鶴見「みなさん、新年あけましておめでとうございます。23315回目の『頂点』、おなじみ後楽園ホールからお届けします。まずは初笑い、トップバッターはこの方々による漫才です、どうぞ!」


出てきたのは東京愚連隊+菊タロー。プロレスラーが漫才やってもお寒いことになるだろうと思いきや、この漫才が意外にもしっかりしてたので普通に笑ってしまった。喋らないキャラのMAZADAの活かし方とかすごかった。この辺の台本・演出もマッスル坂井がやってるんだったらちょっとすごすぎる。

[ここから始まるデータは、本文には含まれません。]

MNXR152902: N-Acetyl-D-glucosamine(anhydrous)N-Acetylmuramyl-tetrapeptide beta -1,4-N-acetylglucosaminidase

Reaction: N-acetyl-D-glucosamine + 1,6-anhydrous-N-Acetylmuramyl-tetrapeptide = an N-acetyl-D-glucosamine-(anhydrous)-N-acetylmuramoyl-tetrapeptide + H2O
Not balanced or not checked.
Compounds:
- N-acetyl-D-glucosamine (MNXM1105935; chebi:506227), C8H15NO6, charge 0, SMILES CC(=O)N[C@H]1C(O)O[C@H](CO)[C@@H](O)[C@@H]1O
- 1,6-anhydrous-N-Acetylmuramyl-tetrapeptide (MNXM737949; seedM:cpd15401), C29H46N6O15, charge -2, SMILES CC(=O)N[C@H]1CO[C@H](CO)[C@@H](O)[C@@H]1O[C@H](C)C(=O)N[C@@H](C)C(=O)N[C@H](CCC(=O)[O-])C(=O)N[C@@H](CCCC([NH3+])C(=O)[O-])C(=O)NC(C)C(=O)[O-]
- an N-acetyl-D-glucosamine-(anhydrous)-N-acetylmuramoyl-tetrapeptide (MNXM739016; metacycM:CPD0-2292), C36H57N7O18*, charge -1, SMILES [*]C([NH3+])CCC[C@H](NC(=O)CC[C@@H](NC(=O)[C@H](C)NC(=O)[C@@H](C)O[C@H]1[C@H](O[C@@H]2O[C@H](CO)[C@@H](O)[C@H](O)[C@H]2NC(C)=O)C2COC(O2)[C@@H]1NC(C)=O)C(=O)[O-])C(=O)N[C@H](C)C(=O)[O-]
- H2O (WATER; mnx:WATER), H2O, charge 0, SMILES [H]O[H]

The same reaction in each source database:
- ModelSEED rxn08078 (N-Acetyl-D-glucosamine(anhydrous)N-Acetylmuramyl-tetrapeptide beta -1,4-N-acetylglucosaminidase; AGM4PH): H2O + 2 H+ + N-Acetyl-D-glucosamine(anhydrous)N-Acetylmuramyl-tetrapeptide = N-Acetyl-D-glucosamine + 1,6-anhydrous-N-Acetylmuramyl-tetrapeptide
Curated chemical-gene interactions, Comparative Toxicogenomics Database
Organism: Mus musculus

Interactions in context:
- the compound inhibits the reaction [ADCYAP1 protein affects the secretion of Acids] (PMID 20388963)
- the compound inhibits the reaction [Indomethacin results in decreased expression of CAT protein] (PMID 38447874)
- the compound inhibits the reaction [Dimaprit inhibits the reaction [[Tetradecanoylphorbol Acetate co-treated with Ionomycin] results in increased expression of IFNG protein]] (PMID 19277450)
- the compound inhibits the reaction [Dimaprit inhibits the reaction [[Tetradecanoylphorbol Acetate co-treated with Ionomycin] results in increased expression of IL2 protein]] (PMID 19277450)
- the compound inhibits the reaction [Dimaprit inhibits the reaction [[Tetradecanoylphorbol Acetate co-treated with Ionomycin] results in increased expression of IL4 protein]] (PMID 19277450)
- the compound inhibits the reaction [Acids results in increased activity of MPO protein] (PMID 16091555)
- the compound inhibits the reaction [Indomethacin results in increased expression of MYD88 protein] (PMID 38447874)
- the compound inhibits the reaction [Indomethacin results in increased expression of NFKB1 protein] (PMID 38447874)
- the compound inhibits the reaction [Indomethacin results in increased expression of NFKB2 mRNA] (PMID 38447874)
- the compound inhibits the reaction [Indomethacin results in decreased expression of PTGS2 mRNA] (PMID 38447874)
- the compound inhibits the reaction [SLC22A8 protein results in increased uptake of p-Aminohippuric Acid] (PMID 15100168)
- the compound inhibits the reaction [Acids affects the localization of TACR1 protein] (PMID 16091555)
- the compound inhibits the reaction [Indomethacin results in increased expression of TLR4 protein] (PMID 38447874)
- the compound inhibits the reaction [Dimaprit inhibits the reaction [[Tetradecanoylphorbol Acetate co-treated with Ionomycin] results in increased expression of TNF protein]] (PMID 19277450)

Effects on cell and tissue processes:
- the compound inhibits the reaction [[Indomethacin results in increased detection of oxidative stress] which results in increased abundance of Malondialdehyde], in Stomach (PMID 38447874)
- the compound inhibits the reaction [[Indomethacin affects glutathione metabolic process] which results in decreased abundance of Glutathione], in Stomach (PMID 38447874)
- the compound inhibits the reaction [Indomethacin results in increased leukocyte migration involved in inflammatory response], in Stomach (PMID 38447874)
- the compound inhibits the reaction [[Indomethacin results in increased lipid oxidation] which results in increased abundance of Malondialdehyde], in Stomach (PMID 38447874)
- the compound inhibits the reaction [[Indomethacin affects nitric oxide metabolic process] which results in increased abundance of Nitric Oxide], in Stomach (PMID 38447874)

Compound: Famotidine (MeSH D015738)
mtDNA-STING Axis Mediates Microglial Polarization via IRF3/NFKB Signaling After Ischemic Stroke
mtDNA-STING Axis Mediates Microglial Polarization via IRF3/NF-κB Signaling After Ischemic Stroke. Lingqi Kong, et al. Front Immunol. 2022;13:860977. PMC9017276, F8

Proposed mechanism of STING-mediated microglial polarization following ischemic stroke. I/R injury induces the leakage of mtDNA to cytoplasm and the activation of STING in microglia. Blockade of STING shifts the microglia toward M2 modality through IFR3 and NF-κB, thereby rescuing neuroinflammation and stroke outcomes. mtDNA can promote microglial polarization to the M1 phenotype via activating STING signaling pathway.

Automatic matches of the figure's words to Homo sapiens gene names (unchecked): CGAS, IRF3, ARG1
MNXR168631: [methyl-Co(III) methylamine-specific corrinoid protein]:coenzyme M methyltransferase

Reaction: Co(I)-[trimethylamine-specific corrinoid protein] + methyl-coenzyme M = methyl-Co(III)-[trimethylamine-specific corrinoid protein] + coenzyme M
Not balanced or not checked.
Compounds:
- Co(I)-[trimethylamine-specific corrinoid protein] (MNXM1090254; rheaG:11124)
- methyl-coenzyme M (MNXM671; chebi:58286), C3H7O3S2, charge -1, SMILES CSCCS(=O)(=O)[O-]
- methyl-Co(III)-[trimethylamine-specific corrinoid protein] (MNXM1090255; rheaG:11126)
- coenzyme M (MNXM399; chebi:58319), C2H5O3S2, charge -1, SMILES O=S(=O)([O-])CCS
EC numbers: 2.1.1.247 ([methyl-Co(III) methylamine-specific corrinoid protein]:coenzyme M methyltransferase)

The same reaction in each source database:
- Rhea 45220: methyl-Co(III)-[trimethylamine-specific corrinoid protein] + coenzyme M = Co(I)-[trimethylamine-specific corrinoid protein] + methyl-coenzyme M + H(+)
Organism: Bos taurus
Type: enzyme
EC: 7.2.2.13
General function: Inorganic ion transport and metabolism
Specific function: This is the catalytic component of the active enzyme, which catalyzes the hydrolysis of ATP coupled with the exchange of sodium and potassium ions across the plasma membrane. This action creates the electrochemical gradient of sodium and potassium, providing the energy for active transport of various nutrients (By similarity).

Associated metabolites
Magnesium; Potassium; Sodium; ADP; Phosphate

Pathways
Kidney Function (SMP0119376); Trehalose Degradation (SMP0087263)

Protein: Sodium/potassium-transporting ATPase subunit alpha-2 (gene ATP1A2, UniProt A2VDL6, BMDBP00158)
L-galactonate transporter (yjjL, b4356, UniProt P39398)

Organism: Escherichia coli K-12 MG1655
Location: Cell inner membrane; Multi-pass membrane protein
General function: Involved in transmembrane transport
Specific function: Responsible for the transport of L-galactonate from the periplasm across the inner membrane (Probable). Is essential for growth on L-galactonate as the sole carbon source

Pathways
hexuronide and hexuronate degradation (PW000834)

Metabolites
D-Galactonate; Hydrogen ion; L-Galactonate

Gene Ontology
Process: establishment of localization; transmembrane transport; transport

References
PMID 9278503, PMID 7610040, PMID 15919996, PMID 16738553, PMID 17088549
Relations of Homo sapiens MPRIP in Comparative Toxicogenomics Database, through Pathway Commons
Gene-to-gene relations here were derived automatically, often by joining two papers through a shared chemical. They need not mean that one gene acts on the other.

MPRIP has its expression controlled by NOG [PMID 27188386].
MPRIP is affected by 2,4,6-tribromophenol [PMID 31675489]; 3,3',5,5'-tetrabromobisphenol A [PMID 31675489]; 4,4'-sulfonyldiphenol [PMID 31601247]; Aflatoxin B2 alpha [PMID 30157460]; FR900359 [PMID 37730182]; Lactic Acid [PMID 30851411]; N(alpha)-methyl-L-tryptophan [PMID 31054353]; Resveratrol [PMID 18089832]; Vitamin E [PMID 19244175]; acrolein [PMID 32699268]; aflatoxin B1 [PMID 22100608, 30157460]; all-trans-retinoic acid [PMID 33167477]; alpha-pinene [PMID 32699268]; benzo[a]pyrene [PMID 30157460, 32234424]; benzo[a]pyrene diol epoxide I [PMID 19150397]; benzo[e]pyrene [PMID 30157460]; bisphenol A [PMID 31601247]; bisphenol F [PMID 34186270]; caffeine [PMID 35688186]; calcitriol [PMID 21592394]; cannabidiol [PMID 30096889]; cisplatin [PMID 19561079]; cobalt dichloride [PMID 19320972]; coumarin [PMID 35688186]; crotonaldehyde [PMID 20471460].
MPRIP is affected by decabromodiphenyl ether [PMID 31675489]; dicrotophos [PMID 28302478]; disodium selenite [PMID 18175754]; dorsomorphin [PMID 27188386]; fonofos [PMID 22847954]; fulvestrant [PMID 31601247]; methapyrilene [PMID 30157460]; ochratoxin A [PMID 22124623]; ozone [PMID 32699268]; paracetamol [PMID 21420995]; parathion [PMID 22847954]; perfluorononanoic acid [PMID 25812627]; perfluorooctane-1-sulfonic acid [PMID 25812627]; perfluorooctanoic acid [PMID 25812627]; quercetin [PMID 35688186]; sunitinib [PMID 31533062]; terbufos [PMID 22847954]; testosterone [PMID 21592394, 33359661]; trichostatin A [PMID 24935251, 26272509, 27188386]; tunicamycin [PMID 22378314]; valproic acid [PMID 23179753, 25979313, 26272509, 27188386, 28001369]; volatile organic compound [PMID 32699268].
One subsystem of iSSON_1240, a genome-scale metabolic model of Shigella sonnei Ss046: 22 reactions and 23 genes.

1. 3-deoxy-D-arabino-heptulosonate 7-phosphate synthetase, EC 2.5.1.54
   D-Erythrose 4-phosphate + H2O + Phosphoenolpyruvate -> 2-Dehydro-3-deoxy-D-arabino-heptonate 7-phosphate + Phosphate  (cytosol)
   Genes: aroF or aroG or aroH

2. 3-dehydroquinate synthase, EC 4.2.3.4
   2-Dehydro-3-deoxy-D-arabino-heptonate 7-phosphate -> 3-Dehydroquinate + Phosphate  (cytosol)
   Genes: aroB

3. 3-dehydroquinate dehydratase, irreversible, EC 4.2.1.10
   3-Dehydroquinate -> 3-Dehydroshikimate + H2O  (cytosol)
   Genes: aroD

4. Shikimate dehydrogenase, EC 1.1.1.25, 1.1.1.282
   3-Dehydroshikimate + H+ + Nicotinamide adenine dinucleotide phosphate - reduced <-> Nicotinamide adenine dinucleotide phosphate + Shikimate  (cytosol)
   Genes: ydiB or aroE

5. Shikimate kinase, EC 2.7.1.71
   ATP + Shikimate -> ADP + H+ + Shikimate 5-phosphate  (cytosol)
   Genes: aroK or aroL

6. 3-phosphoshikimate 1-carboxyvinyltransferase, EC 2.5.1.19
   Phosphoenolpyruvate + Shikimate 5-phosphate <-> 5-O-(1-Carboxyvinyl)-3-phosphoshikimate + Phosphate  (cytosol)
   Genes: aroA

7. Chorismate synthase, EC 4.2.3.5
   5-O-(1-Carboxyvinyl)-3-phosphoshikimate -> Chorismate + Phosphate  (cytosol)
   Genes: aroC

8. Anthranilate synthase, EC 4.1.3.27
   Chorismate + L-Glutamine -> Anthranilate + L-Glutamate + H+ + Pyruvate  (cytosol)
   Genes: trpD and trpE

9. Acetyl-CoA:anthranilate acetyltransferase
   Acetyl-CoA + Anthranilate -> N-Acetylanthranilate + Coenzyme A  (cytosol)
   Genes: SSON_1662

10. Anthranilate phosphoribosyltransferase, EC 2.4.2.18
   Anthranilate + 5-Phospho-alpha-D-ribose 1-diphosphate -> Diphosphate + N-(5-Phospho-D-ribosyl)anthranilate  (cytosol)
   Genes: trpD

11. Phosphoribosylanthranilate isomerase (irreversible), EC 5.3.1.24
   N-(5-Phospho-D-ribosyl)anthranilate -> 1-(2-Carboxyphenylamino)-1-deoxy-D-ribulose 5-phosphate  (cytosol)
   Genes: trpC

12. Indole-3-glycerol-phosphate synthase, EC 4.1.1.48
   1-(2-Carboxyphenylamino)-1-deoxy-D-ribulose 5-phosphate + H+ -> C'-(3-Indolyl)-glycerol 3-phosphate + CO2 + H2O  (cytosol)
   Genes: trpC

13. Tryptophan synthase (indoleglycerol phosphate), EC 4.2.1.20
   C'-(3-Indolyl)-glycerol 3-phosphate + L-Serine -> Glyceraldehyde 3-phosphate + H2O + L-Tryptophan  (cytosol)
   Genes: trpA and trpB

14. Tryptophan synthase (indoleglycerol phosphate), EC 4.1.2.8, 4.2.1.20
   C'-(3-Indolyl)-glycerol 3-phosphate -> Glyceraldehyde 3-phosphate + Indole  (cytosol)
   Genes: trpA and trpB

15. Tryptophan synthase (indole), EC 4.2.1.122, 4.2.1.20
   Indole + L-Serine -> H2O + L-Tryptophan  (cytosol)
   Genes: trpA and trpB

16. Phenylalanine transaminase, EC 2.6.1.57, 2.6.1.5, 2.6.1.9, 2.6.1.1
   2-Oxoglutarate + L-Phenylalanine <-> L-Glutamate + Phenylpyruvate  (cytosol)
   Genes: tyrB or aspC or ilvE

17. Tyrosine transaminase, EC 2.6.1.57, 2.6.1.5, 2.6.1.9, 2.6.1.1
   2-Oxoglutarate + L-Tyrosine <-> 3-(4-Hydroxyphenyl)pyruvate + L-Glutamate  (cytosol)
   Genes: tyrB or aspC

18. Chorismate mutase, EC 5.4.99.5
   Chorismate -> Prephenate  (cytosol)
   Genes: pheA or tyrA

19. Prephenate dehydrogenase, EC 1.3.1.12
   Nicotinamide adenine dinucleotide + Prephenate -> 3-(4-Hydroxyphenyl)pyruvate + CO2 + Nicotinamide adenine dinucleotide - reduced  (cytosol)
   Genes: tyrA

20. Prephenate dehydratase, EC 4.2.1.91, 4.2.1.51
   H+ + Prephenate -> CO2 + H2O + Phenylpyruvate  (cytosol)
   Genes: pheA

21. Quinate dehydrogenase, EC 1.1.1.24, 1.1.1.282
   Nicotinamide adenine dinucleotide + Quinate <-> 3-Dehydroquinate + 2 H+ + Nicotinamide adenine dinucleotide - reduced  (cytosol)
   Genes: ydiB

22. Phospho-L-tyrosine phosphatase (periplasmic)
   H2O + Phosphotyrosine -> Phosphate + L-Tyrosine  (periplasm)
   Genes: aphA

Genes: SSON_1662, trpD, trpE, pheA, tyrA, aroC, aroB, aroD, aroF, aroG, aroH, trpC, tyrB, aspC, ilvE, aroA, ydiB, aroE, aroK, aroL, trpA, trpB, aphA

Subsystem: Tyrosine, Tryptophan, and Phenylalanine Metabolism
Chrna2 (MGI:MGI:87886)
GO-CAM causal activity model. Organism: Mus musculus.

Other statements:
- Chrna2 (located in cell periphery) [PMID 21884692]
microRNA: hsa-miR-519d-5p
Species: Homo sapiens
Database: miRTarBase
Content: experimentally tested microRNA to target interactions; genes are those of the organism named

Weak evidence from HITS-CLIP, PMID 19536157 (20):
- MN1 (MN1 proto-oncogene, transcriptional regulator)
- ERP44 (endoplasmic reticulum protein 44)
- FAM20B (FAM20B glycosaminoglycan xylosylkinase)
- SPATS2 (spermatogenesis associated serine rich 2)
- ZNF398 (zinc finger protein 398)
- ATF5 (activating transcription factor 5)
- NCS1 (neuronal calcium sensor 1)
- OSTM1 (osteoclastogenesis associated transmembrane protein 1)
- EPHB4 (EPH receptor B4)
- SLC24A2 (solute carrier family 24 member 2)
- MBTPS2 (membrane bound transcription factor peptidase, site 2)
- LGSN (lengsin, lens protein with glutamine synthetase domain)
- SKA1 (spindle and kinetochore associated complex subunit 1)
- KLHL11 (kelch like family member 11)
- SERINC1 (serine incorporator 1)
- ARL4D (ARF like GTPase 4D)
- IL5 (interleukin 5)
- ADAM17 (ADAM metallopeptidase domain 17)
- HEATR5A (HEAT repeat containing 5A)
- CYB561D1 (cytochrome b561 family member D1)

Weak evidence from HITS-CLIP, PMID 23313552 (2):
PLEKHA8, ATP1B3

Weak evidence from HITS-CLIP, PMID 23824327 (64):
TBC1D13, ZDHHC5, CFAP65, NIFK, CEP70, PDE1A, CHST3, VPS45, TOMM40, BSPRY, UNC45B, LMBR1, CIMIP2B, FGFR1OP2, ZDHHC23, RCAN1, NANOS1, SGCD, CCNF, HJV, TENT5B, DEPTOR, NIBAN1, SERPING1, REPS2,
ZNF99, SCUBE3, PRR13, SMCR8, GUF1, LPCAT3, PTGDR2, ZNF800, GRIN2B, GATAD1, CDK9, FXN, DAAM1, ATXN7, INKA2, C8orf44-SGK3, POLR3A, APOBEC3A, TIMM10, RORB, NOTCH2, NOTCH1, DNAJA4, ZNF275, SGK3,
TEX9, SLC22A3, CACNA1A, MYO5A, STON2, CSRP1, RAB4A, CEMIP2, RBM12B, NPHP3, ABRAXAS2, ERVMER34-1, VCAM1, CERT1

Weak evidence from HITS-CLIP, PMID 27418678 (2):
POU2F1, NCOA1

Weak evidence from HITS-CLIP, PMID 28735896 (1):
ZNF248

Weak evidence from PAR-CLIP, HITS-CLIP, PMID 21572407 (1):
MYADM

Weak evidence from PAR-CLIP, PMID 20371350 (5):
- ITGA9 (integrin subunit alpha 9)
- ZNF616 (zinc finger protein 616)
- TENT4A (terminal nucleotidyltransferase 4A)
- ARPP19 (cAMP regulated phosphoprotein 19)
- FRMPD4 (FERM and PDZ domain containing 4)

Weak evidence from PAR-CLIP, PMID 21572407 (9):
- RPL32 (ribosomal protein L32)
- NFIA (nuclear factor I A)
- DAPK2 (death associated protein kinase 2)
- TRIM37 (tripartite motif containing 37)
- ZNF117 (zinc finger protein 117)
- TMOD2 (tropomodulin 2)
- CDC23 (cell division cycle 23)
- CLIC4 (CLIC family member 4)
- ROCK2 (Rho associated coiled-coil containing protein kinase 2)

Weak evidence from PAR-CLIP, PMID 22012620 (15):
- GIGYF2 (GRB10 interacting GYF protein 2)
- KDM3B (lysine demethylase 3B)
- CCDC140 (CCDC140 long non-coding RNA)
- AGK (acylglycerol kinase)
- EIF6 (eukaryotic translation initiation factor 6)
- TANGO2 (transport and golgi organization 2 homolog)
- PTGER3 (prostaglandin E receptor 3)
- TMEM105 (TMEM105 long non-coding RNA)
- AFF4 (ALF transcription elongation factor 4)
- HOXA13 (homeobox A13)
- SOD2 (superoxide dismutase 2)
- EPHX4 (epoxide hydrolase 4)
- SDR16C5 (short chain dehydrogenase/reductase family 16C member 5)
- GARIN1A (golgi associated RAB2 interactor 1A)
- SERPINE1 (serpin family E member 1)

Weak evidence from PAR-CLIP, PMID 23446348 (5):
- NR2F6 (nuclear receptor subfamily 2 group F member 6)
- CREB1 (cAMP responsive element binding protein 1)
- UBE2G2 (ubiquitin conjugating enzyme E2 G2)
- TXNIP (thioredoxin interacting protein)
- PAFAH1B2 (platelet activating factor acetylhydrolase 1b catalytic subunit 2)

Weak evidence from PAR-CLIP, PMID 23708386 (2):
GFER, NUP54

Weak evidence from PAR-CLIP, PMID 24398324 (2):
PCMTD2, ZNF791

Weak evidence from PAR-CLIP, PMID 26701625 (4):
GINS3, VGLL2, B4GALT2, C2CD4C

Weak evidence from PAR-CLIP, PMID 27292025 (9):
- CAB39 (calcium binding protein 39)
- EPHA6 (EPH receptor A6)
- IL6R (interleukin 6 receptor)
- KNTC1 (kinetochore associated 1)
- MPHOSPH9 (M-phase phosphoprotein 9)
- PCBD2 (pterin-4 alpha-carbinolamine dehydratase 2)
- POLM (DNA polymerase mu)
- SLC38A9 (solute carrier family 38 member 9)
- TAPBP (TAP binding protein)
Atropaldehyde (cpd16400) in ModelSEED biochemistry

formula C9H8O, charge 0, mass 132.0; SMILES C=C(C=O)c1ccccc1; InChIKey ZFBRJUBOJXNIQM-UHFFFAOYSA-N

Synonyms: 2-Phenylpropenal

KEGG C16592

Formed in:
- H+ + 3-Carbamoyl-2-phenylpropionaldehyde => CO2 + NH3 + Atropaldehyde (rxn12036)
Consumed in:
- Atropaldehyde => 3-Carbamoyl-2-phenylpropionaldehyde (rxn11836)
Organism: Homo sapiens
Source: DisGeNet, disease

Members (12):
- ABCC2, CCK, CHD8, CSF3, EDN1, GAST, KEAP1, MTHFR, MTR, MYLK, NFE2L2, POMC

Category: Cholera Infantum
17beta-Estradiol-2,3-quinone (Homo sapiens): relations recorded in Recon X
The pairs below are inferred automatically from reactions and complexes. Any citations are for those, not for the pair itself.

17beta-Estradiol-2,3-quinone reacts with glutathionate(1-) [PMID 9380738, 9705753].
Organism: not recorded

Reactions catalysed
Uridine 5'-monophosphate + Adenosine triphosphate => Uridine 5'-diphosphate + Adenosine diphosphate
CDP + Adenosine diphosphate <=> Cytidine monophosphate + Adenosine triphosphate
dCMP + Adenosine triphosphate => dCDP + Adenosine diphosphate

Enzyme or complex: UMP-CMP kinase 2, mitochondrial (Cytidine/uridine monophosphate kinase 2, Cmpk2, UniProt D3ZC63)
iAM_Pf480: Terpenoid backbone biosynthesis
Organism: Plasmodium falciparum 3D7
2 reactions and 1 gene.
The model file names no subsystems; reactions are grouped by the subsystem or pathway that their identifiers have in BiGG, VMH, KEGG or MetaCyc.

1. Geranylgeranyltranstransferase (GGTT), EC 2.5.1.81
   Geranylgeranyl diphosphate + Isopentenyl diphosphate => All trans Pentaprenyl diphosphate + Diphosphate  (cytosol)
   Genes: OPP
   Rhea 25696, 25697; KEGG R07475; MetaNetX MNXR100137

2. Trans pentaprenyltranstransferase (PPTT), EC 2.5.1.-
   Isopentenyl diphosphate + All trans Pentaprenyl diphosphate => All trans Hexaprenyl diphosphate + Diphosphate  (cytosol)
   Genes: OPP
   Rhea 22632, 22634; KEGG R05613; MetaNetX MNXR103150
Type: synthetic organic

Targets:
- indoleamine 2,3-dioxygenase 1 [IDO1] (inhibitor, inhibition; pKi 8.2; human; PMID 31264862)
- tryptophan 2,3-dioxygenase [TDO2] (inhibitor, inhibition; pIC50 6.0; human; PMID 26207924)

Ligand: navoximod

続いて大喜利。色紋付に着替えた坂井・ペドロ・趙雲酒井一圭HG*2、本多が入場。座布団運びは藤岡メガネ。
鶴見「皆さんお待ちかね大喜利です。まずはメンバーご挨拶から!」
坂井「立てばシャクヤク、座ればボタン、歩く姿はイボイノシシ。マッスル亭小坂井でーす!」
ペドロ「妻に『お年玉なにがいい?』って言ったら『あなたがいてくれたら幸せよ』なんて言うんです。妻へのお年玉は週2回、ペドロ亭高石でございます」
趙雲「中国では旧正月のことは春節と言いましてお祝いをするんですが、この旧正月の間は靴を買ってはいけないという風習があります。これは広東語で靴のことを『ハーイ』というんですが、これがため息の『ハーイ』に似てるからなんですね。北京亭ガッツです」
酒井「私、現在15の会社や学校の役員をやっておりますが、先日その中のアニメーションの専門学校が倒産してしまいました。2007年は亥年、私は全ての男子社員や生徒に男らしく元気を出せと言いたいです。2丁目大好き、三流亭カズ太郎でーす!」
本多「チャンララーン!私、故郷イタリアのシーザー村は人口わずか3人。その内2人はクルトンさんと粉チーズさん!さしずめ残りの私はロメインレタスさんでしょうか?♪ロメーイン、ロメーイン、走ってゆけー、ロメーイン、ロメーイン、どこまでも〜。ポッポー!アントーニオ本ペイでーす!」

この自己紹介の時点で既に感心しっぱなし。笑点ぽいヌルさを出しつつも、ゲイキャラやイタリア人キャラを守りきってるのがすごい。アニメーション学院が倒産したことは無理やり入れた感があるけどおもしろいからいいや。


大喜利一問目。
鶴見「皆さんには去年話題になった有名人や歴史上の人物になっていただき、今年見た初夢の内容を言っていただきます。私が『誰の夢ですか?』と聞きますから、名前を教えてください」

ここでは「あいたたた…背中をつる夢を見ました。荒川静香でございます」「叩いたら叩かれる夢を見ました。亀田親子です」ぐらいの、笑点っぽいヌルい大喜利が展開される。唯一、趙雲のみが「ビルから落ちる夢を見ました。ジャッキー・チェンです」とか「警察学校に入るストーリーを見ました」「それポリスストーリーだよな?趣旨わかってる?大喜利って中国にない?」とハズし、最後は坂井が「日本武道館に立っている夢を見ました。僕達全員の夢でーす」ときれいにまとめたところで2問目に。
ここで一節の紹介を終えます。